Now if I comment the line that does not compile and run the program, I get the following output:

Type of end_pos_name: usize - value: 27
Type of beg_pos_tag: usize - value: 27
Type of end_pos_tag: usize - value: 29
Type of end_pos_name: usize - value: 27
Type of beg_pos_tag: usize - value: 29
Type of end_pos_tag: usize - value: 31

Which is indeed the types and values I expect. So I’m pretty confused as to why the writeInt function does not like them.

When I replace the values of beg_pos_tag and end_pos_tag with hard-coded values like:

const beg_pos_tag: usize = 100;
const end_pos_tag: usize = 102;

It then works. But I don’t understand why.

Could someone explain the reason why it’s not working?

Whether the slice operation buf[start..end] returns a slice with a runtime-known length []u8 or a pointer to an array with a comptime-known length *[2]u8 depends on whether or not the bounds are comptime-known. To illustrate, try compiling the following program:

pub fn main() void {
    var buf = [1]u8{0} ** 16;

    // comptime-known
    const c_start: usize = 4;
    const c_end: usize = c_start + 2;
    const c_slice = buf[c_start..c_end];

    @compileLog(c_start, c_end, c_slice);

    // runtime-known
    var r_start: usize = undefined;
    r_start = 4;
    const r_end: usize = r_start + 2;
    const r_slice = buf[r_start..r_end];

    @compileLog(r_start, r_end, r_slice);
}

Compile Log Output:
@as(usize, 4), @as(usize, 6), @as(*[2]u8, [runtime value])
@as(usize, [runtime value]), @as(usize, [runtime value]), @as([]u8, [runtime value])

Note that the type of the slice is different between the two.

However, there’s a trick you can use to get a slice with a runtime-known start but a comptime-known length to return a pointer to an array: buf[start..][0..length]

This means that if you rewrite the offending line as

std.mem.writeInt(u16, self.buf_cur_item[beg_pos_tag..][0..2], thing.tags[i], little_end);

the slice operation will return a *[2]u8 and the compile error will go away.
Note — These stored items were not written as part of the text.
Gene set: oligodendrocytic cell line
Species: Homo sapiens
Database: Harmonizome dataset TISSUES Text-mining Tissue Protein Expression Evidence Scores
Set type: tissue
Association: protein-tissue associations from automated text-mining of biomedical literature
Measurement: association by text-mining

Genes (47):
- MAL2 (mal, T cell differentiation protein 2)
- EPB41L2 (erythrocyte membrane protein band 4.1 like 2)
- ZNF185 (zinc finger protein 185 with LIM domain)
- RAB3C (RAB3C, member RAS oncogene family)
- MBP (myelin basic protein)
- NRG2 (neuregulin 2)
- GDI2 (GDP dissociation inhibitor 2)
- RAB3B (RAB3B, member RAS oncogene family)
- RAB11A (RAB11A, member RAS oncogene family)
- MAG (myelin associated glycoprotein)
- PDIA3 (protein disulfide isomerase family A member 3)
- DLG1 (discs large MAGUK scaffold protein 1)
- TNFRSF14 (TNF receptor superfamily member 14)
- RAB3A (RAB3A, member RAS oncogene family)
- NKX2-2 (NK2 homeobox 2)
- PMP22 (peripheral myelin protein 22)
- NECTIN1 (nectin cell adhesion molecule 1)
- GJB1 (gap junction protein beta 1)
- RAP2B (RAP2B, member of RAS oncogene family)
- RAB1B (RAB1B, member RAS oncogene family)
- SAR1A (secretion associated Ras related GTPase 1A)
- ARF3 (ARF GTPase 3)
- KCNA1 (potassium voltage-gated channel subfamily A member 1)
- ABCD3 (ATP binding cassette subfamily D member 3)
- CXCL5 (C-X-C motif chemokine ligand 5)
- EPB41 (erythrocyte membrane protein band 4.1)
- MOG (myelin oligodendrocyte glycoprotein)
- PI3 (peptidase inhibitor 3)
- ATIC (5-aminoimidazole-4-carboxamide ribonucleotide formyltransferase/IMP cyclohydrolase)
- GLI1 (GLI family zinc finger 1)
- EHHADH (enoyl-CoA hydratase and 3-hydroxyacyl CoA dehydrogenase)
- AGER (advanced glycosylation end-product specific receptor)
- ERBB4 (erb-b2 receptor tyrosine kinase 4)
- ANPEP (alanyl aminopeptidase, membrane)
- S100B (S100 calcium binding protein B)
- PLP1 (proteolipid protein 1)
- ABCD1 (ATP binding cassette subfamily D member 1)
- LGALS1 (galectin 1)
- FYN (FYN proto-oncogene, Src family tyrosine kinase)
- CDKN1B (cyclin dependent kinase inhibitor 1B)
- NOS2 (nitric oxide synthase 2)
- SHH (sonic hedgehog signaling molecule)
- CDKN1A (cyclin dependent kinase inhibitor 1A)
- TJP1 (tight junction protein 1)
- GDNF (glial cell derived neurotrophic factor)
- STAT1 (signal transducer and activator of transcription 1)
- NCAM1 (neural cell adhesion molecule 1)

end_pos_tag ultimately depends on a runtime value (i), so it is a runtime value itself. When slicing this way, you are losing the comptime information that the slice len is always 2. Instead, you want to do this:

self.buf_cur_item[beg_pos_tag..][0..2]

Note that concatenating slices like this has special handling by the compiler. This way, the compiler will convert the slice to a pointer to a 2-long array.